REPUBLIKA.CO.ID, JAKARTA -- Pimpinan DPR akan mengkaji terlebih dahulu usulan revisi Undang-Undang Organisasi Kemasyarakatan (Ormas), yang diajukan oleh fraksi Parpol di DPR maupun pemerintah. Namun belum bisa dipastikan apakah revisi UU Ormas bersifat komprehensif atau terbatas.
"Tentunya naskah akademik dan draft revisi UU Ormas bisa usulan dari anggota fraksi atau bisa dari pemerintah, kami akan kaji dahulu," kata Wakil Ketua DPR Fadli Zon di Gedung Nusantara III, Jakarta, Rabu (1/11).
Fadli mengatakan Pimpinan DPR akan mengkaji dulu sesuai "concern", terutama persoalan-persoalan yang menyangkut keadilan, masalah hukum, masalah hak untuk berserikat dan berkumpul.
Menurutnya, setelah draf itu dibahas, usulan bisa dari mana saja, harus disepakati dan dibawa apakah bisa menjadi usul inisiatif DPR atau pemerintah sendiri mau mengusulkan itu sehingga akan dibicarakan di Badan Legislasi (Baleg) DPR.
"Kalau saya setuju revisi, karena dari awalnya Perppu Ormas kacau, makanya perlu direvisi untuk mengkoreksinya," ujarnya.
Politisi Partai Gerindra itu menilai DPR dan Pemerintah harus duduk bersama dan membahasnya agar tidak salah lagi. Namun dirinya enggan mengomentari apakah revisi tersebut sifatnya komprehensif atau terbatas.
"Saya tidak tahu apakah revisinya komprehensif atau terbatas, namun bisa keduanya dilakukan," katanya.
Sebelumnya, PPP dan Partai Demokrat sudah menyatakan sikapnya akan mengajukan revisi UU Ormas hasil pengesahan Peraturan Pemerintah Pengganti UU Nomor 2 tahun 2017.
Ketua Umum DPP Partai Demokrat Susilo Bambang Yudhoyono mengatakan ada tiga poin dalam UU Organisasi Kemasyarakatan hasil disetujuinya Peraturan Pemerintah Pengganti UU Nomor 2 tahun 2017 yang harus direvisi dan partainya sudah mempersiapkan naskah akademiknya.
"Pertama, terkait bagaimana sanksi yang diberikan negara kepada ormas yang bertentangan dengan Pancasila. Termasuk siapa yang menafsirkan ormas A dan B bertentangan dengan Pancasila," kata Susilo Bambang Yudhoyono (SBY) dalam konferensi pers di Kantor DPP Partai Demokrat, Jakarta, Senin (30/10).

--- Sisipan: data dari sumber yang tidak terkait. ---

MNXR177042: N-acetylgalactosamine 4-sulfate 6-O-sulfotransferase

Reaction: adenosine 3',5'-bisphosphate (MNXM1103458) + H(+) (MNXM1) + CHONDROITIN-46-DISULFATE (MNXM726668) = 3'-phosphoadenylyl sulfate (MNXM1104555) + CHONDROITIN-4-SULFATE (MNXM499432)
Mass and charge balanced.
EC numbers: 2.8.2.33 (N-acetylgalactosamine 4-sulfate 6-O-sulfotransferase)

The same reaction in each source database:
- ModelSEED rxn24530 (N-acetylgalactosamine 4-sulfate 6-O-sulfotransferase; 3'-phosphoadenylyl-sulfate:[dermatan]-4-O-sulfo-N-acetyl-D-galactosamine 6-O-sulfotransferase; CHST15 (gene name); GalNAc4S-6ST; RXN-7954.c): 3-phosphoadenylylsulfate + CHONDROITIN-4-SULFATE = Adenosine 3-5-bisphosphate + H+ + CHONDROITIN-46-DISULFATE
- ModelSEED rxn24531 (N-acetylgalactosamine 4-sulfate 6-O-sulfotransferase; 3'-phosphoadenylyl-sulfate:[dermatan]-4-O-sulfo-N-acetyl-D-galactosamine 6-O-sulfotransferase; CHST15 (gene name); GalNAc4S-6ST; RXN-7954.g): 3-phosphoadenylylsulfate + CHONDROITIN-4-SULFATE = Adenosine 3-5-bisphosphate + H+ + CHONDROITIN-46-DISULFATE
- Each of PIGA, PIGC, PIGH, PIGP, PIGQ catalyses a step that precedes the step catalysed by A4GALT, ABO, ALG13, ALG14, ALG5, B3GALNT1, B3GALT4, B3GALT5, B3GNT3, B3GNT5, B3GNT6, B4GALNT1, B4GALT3, B4GALT6, B4GAT1, C1GALT1, CDIPT, CHPF2, CHSY1, CSGALNACT2, DPAGT1, EXT1, EXTL1, GALC, GALNT4, GCNT1, GCNT2, GLB1, GNE, MGAT1, MGAT2, MGAT3, MGAT4B, MGAT4C, MGAT5, MTM1, PFKP, PI4KB, PIK3C3, UGCG, UGT1A1, UGT1A10, UGT1A3, UGT1A4, UGT1A5, UGT1A6, UGT1A7, UGT1A8, UGT1A9, UGT2A1, UGT2A2, UGT2A3, UGT2B10, UGT2B11, UGT2B15, UGT2B17, UGT2B28, UGT2B4, UGT2B7, UGT8; PIGL [PMID 7680492, 8193350, 8407896, 8806613, 8900170, 9325057 and 11 more]; RRM1 [PMID 7680492, 8193350, 8407896, 8806613, 9325057, 9463366 and 7 more].
- Each of PIGF, PIGO catalyses a step that precedes the step catalysed by CEPT1, SELENOI [PMID 8463218, 10191259, 10781593, 10893425, 12216837, 12221122 and 1 more]; CHPT1, JMJD7-PLA2G4B, LPCAT4, PEMT, PIGN, PISD, PLA2G10, PLA2G12A, PLA2G12B, PLA2G1B, PLA2G2A, PLA2G2C, PLA2G2D, PLA2G2E, PLA2G2F, PLA2G3, PLA2G4A, PLA2G4B, PLA2G4E, PLA2G5, PLA2G6, PLB1, PLD1, PTDSS2.
- PIGL catalyses a step that precedes the step catalysed by ACSM5, ALDH3A1, ALDH3A2, DPM2, PAFAH2, PIGA, PIGC, PIGH, PIGP, PIGQ, PIGY, PON1, SAT2; ACSS2 [PMID 10085243, 10089216, 10843999, 12623130, 14742432]; ACY1 [PMID 9518469, 10085243, 14742432]; PIGW [PMID 10085243, 10089216, 14517336, 14742432].
- Each of PIGM, PIGX catalyses a step that precedes the step catalysed by ALG10, ALG12, ALG3, ALG5, ALG6, ALG8, ALG9, DOLK, DPAGT1, PIGW; PIGN [PMID 10069808, 10574991, 11159918, 11226175, 15635094].
- PIGN catalyses a step that precedes the step catalysed by CEPT1, SELENOI [PMID 10069808, 10191259, 10574991, 10893425, 11159918, 12216837 and 2 more]; CHPT1, JMJD7-PLA2G4B, LPCAT4, PEMT, PIGM, PIGX, PISD, PLA2G10, PLA2G12A, PLA2G12B, PLA2G1B, PLA2G2A, PLA2G2C, PLA2G2D, PLA2G2E, PLA2G2F, PLA2G3, PLA2G4A, PLA2G4B, PLA2G4E, PLA2G5, PLA2G6, PLB1, PLD1, PTDSS2; PIGF, PIGO [PMID 8463218, 10574991, 10781593].
- PIGW catalyses a step that precedes the step catalysed by AANAT, ACAA2, ACADL, ACADM, ACADVL, ACAT1, ACOT2, ACOX3, ACSM5, AKR1B10, ALAS1, ALAS2, ALDH6A1, ASAH1, CERS1, CES5A, COASY, DLD, DLST, GPAT3, HIBCH, JMJD7-PLA2G4B, LPCAT2, LPCAT4, NAGS, OGDH, OGDHL, PAFAH2, PDHB, PIGL, PIGM, PIGX, PLA2G10, PLA2G12A, PLA2G12B, PLA2G1B, PLA2G2A, PLA2G2C, PLA2G2D, PLA2G2E, PLA2G2F, PLA2G3, PLA2G4A, PLA2G4B, PLA2G4E, PLA2G5, PLA2G6, PLB1, PPT1, SAT2, SCP2, SPTLC1, SUCLA2, SUCLG1, SUCLG2; ACSL4 [PMID 11889465, 12525535, 14517336, 15292367, 18003621, 28193492]; ACSS2 [PMID 10843999, 12623130, 14517336]; BAAT [PMID 9153233, 10092594, 10578051, 10817395, 10884298, 10944470 and 7 more]; SLC27A5 [PMID 10479480, 10749848, 11980911, 14517336, 16357361, 16868315 and 2 more].
- PIGY catalyses a step that precedes the step catalysed by A4GALT, ABO, ALG13, ALG14, ALG5, B3GALNT1, B3GALT4, B3GALT5, B3GNT3, B3GNT5, B3GNT6, B4GALNT1, B4GALT3, B4GALT6, B4GAT1, C1GALT1, CDIPT, CHPF2, CHSY1, CSGALNACT2, DPAGT1, EXT1, EXTL1, GALC, GALNT4, GCNT1, GCNT2, GLB1, GNE, MGAT1, MGAT2, MGAT3, MGAT4B, MGAT4C, MGAT5, MTM1, PFKP, PI4KB, PIK3C3, UGCG, UGT1A1, UGT1A10, UGT1A3, UGT1A4, UGT1A5, UGT1A6, UGT1A7, UGT1A8, UGT1A9, UGT2A1, UGT2A2, UGT2A3, UGT2B10, UGT2B11, UGT2B15, UGT2B17, UGT2B28, UGT2B4, UGT2B7, UGT8; PIGL [PMID 8900170, 9463366, 10089216, 10944123, 14742432, 16162815]; RRM1 [PMID 16376858].
- PIK3C2G catalyses a step that precedes the step catalysed by INPP4B [PMID 7608176, 7624799, 9113989, 9247130, 9286278, 9295334 and 12 more]; INPP5B, SYNJ2; PI4KB [PMID 7624799, 7628435, 7713498, 7961848, 8246984, 9043658 and 8 more]; PIP5K1B [PMID 1850246, 1851250, 2174884, 7624799, 7628435, 7713498 and 27 more].
- PIK3C3 catalyses a step that precedes the step catalysed by CDIPT, DPM2, INPP4B, MTM1, PIGA, PIGC, PIGH, PIGP, PIGQ, PIGY; PI4KB [PMID 7624799, 7628435, 7713498, 8246984, 9043658, 9113989 and 7 more].
- PIP5K1B catalyses a step that precedes the step catalysed by INPP5B; PI4KB [PMID 7961848, 9211928, 9367159, 9660759, 10231032, 10358929 and 1 more]; PIK3C2G [PMID 9043658, 9211928, 9660759, 10231032, 10358929, 11493657]; PLCE1 [PMID 164238, 1333955, 1644792, 2167438, 2550068, 2841328 and 47 more]; SYNJ2 [PMID 9660759, 10224048, 11676921, 12118066, 12646134, 14660569 and 7 more].
- PIPOX catalyses a step that precedes the step catalysed by ACADL, ACADM, ACADS, ACADSB, ACADVL, ACOX1, ACOX3, AGXT, ALDH1A1, ANPEP, AOC2, AOC3, AOX1, ATIC, BCAT2, CYP1A2, CYP3A43, DAO, ENPP1, IL4I1, IVD, LAP3, MAOA, MAOB, MECR, PNPO, PPOX, PRDX6, PRODH2, SARDH, SDHA, XDH; ALAS1, ALAS2 [PMID 2095458, 2263504, 10444331, 10642506]; BAAT [PMID 10642506, 11980911]; GART [PMID 2183217, 10642506]; GATM [PMID 3800397, 10642506]; GSS [PMID 447639, 7646467, 10642506]; TPO [PMID 10642506, 10772957].
- PISD catalyses a step that precedes the step catalysed by AGXT, CBS, CEPT1, CHKA, CHPT1, JMJD7-PLA2G4B, LPCAT4, PEMT, PIGF, PIGN, PIGO, PLA2G10, PLA2G12A, PLA2G12B, PLA2G2A, PLA2G2C, PLA2G2D, PLA2G2E, PLA2G2F, PLA2G3, PLA2G4A, PLA2G4B, PLA2G4E, PLA2G5, PLA2G6, PLB1, PLD1, PSPH, PTDSS1, SELENOI, SPTLC1; PLA2G1B [PMID 14998370]; PTDSS2 [PMID 19014349].
- PKLR catalyses a step that precedes the step catalysed by ABAT, ACSM5, ACSS2, ADK, ADPGK, ASNS, ASS1, BCAT2, DCK, ENO1, FBP1, GMPS, HLCS, LIPT1, ME1, ME2, ME3, NADSYN1, NT5C, PAPSS2, PC, PCK2, PDHB, PPCS, RRM1, SEPHS1, TAT; ACSL4 [PMID 1735445, 1988962, 2355017, 6361812, 7892212, 9784915 and 1 more]; AGXT [PMID 3126495, 6783036]; ENO2, ENO3 [PMID 5939, 6626557, 8967971, 10585400]; LDHAL6A [PMID 1896471, 1996957, 2040271, 2440048, 3126495, 3435492 and 12 more]; NME5 [PMID 3126495]; SLC27A5 [PMID 1735445, 1988962, 2355017, 6361812, 6639941, 7892212]; UCK1 [PMID 1527001, 7864626, 8509416, 10449533, 11108725, 17180682].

Dia mengatakan Demokrat mengingatkan bahwa tidak boleh ormas dinilai bertentangsn dengan Pancasila kalau sifatnya hanya politis dan bukan berdasarkan hukum.
Kedua, menurut dia, mengenai pasal terkait tingkat ancaman hukuman dan siapa yang dikenakan hukuman, karena harus diberikan secara adil dan tidak boleh melampaui batas.
Poin ketiga, menurut dia, mengenai pasal pembubaran ormas, apabila negara dalam keadaan genting dan memaksa bisa membekukan ormas, namun kalau pembubaran permanen tetap dalam proses hukum yang akuntabel.
Wakil Sekjen PPP Achmad Baidowi mengatakan partainya akan mengajukan usul inisitif revisi Undang Undang Organisasi Kemasyarakatan hasil pengesahan Peraturan Pemerintah Pengganti UU Nomor 2 Tahun 2017 untuk memperbaiki kekurangan dalam UU tersebut.
"PPP akan mengajukan usulan revisi terhadap UU Ormas, menjadi usul inisiatif DPR dan dimasukkan dalam Program Legislasi Nasional 2018 pada masa sidang pertama," kata Achmad Baidowi, di Jakarta, Minggu (29/10).
Menurut dia, ada sejumlah hal yang masih bisa diperdebatkan dalam UU Ormas, antara lain peran pengadilan karena jangan sampai peran pengadilan dihapuskan dari UU Ormas. Dia mengatakan walaupun asas hukum administrasi pemerintahan berlaku, kalau tidak dieksplisitkan dalam norma UU, maka dikhawatirkan akan menjadi pasal karet.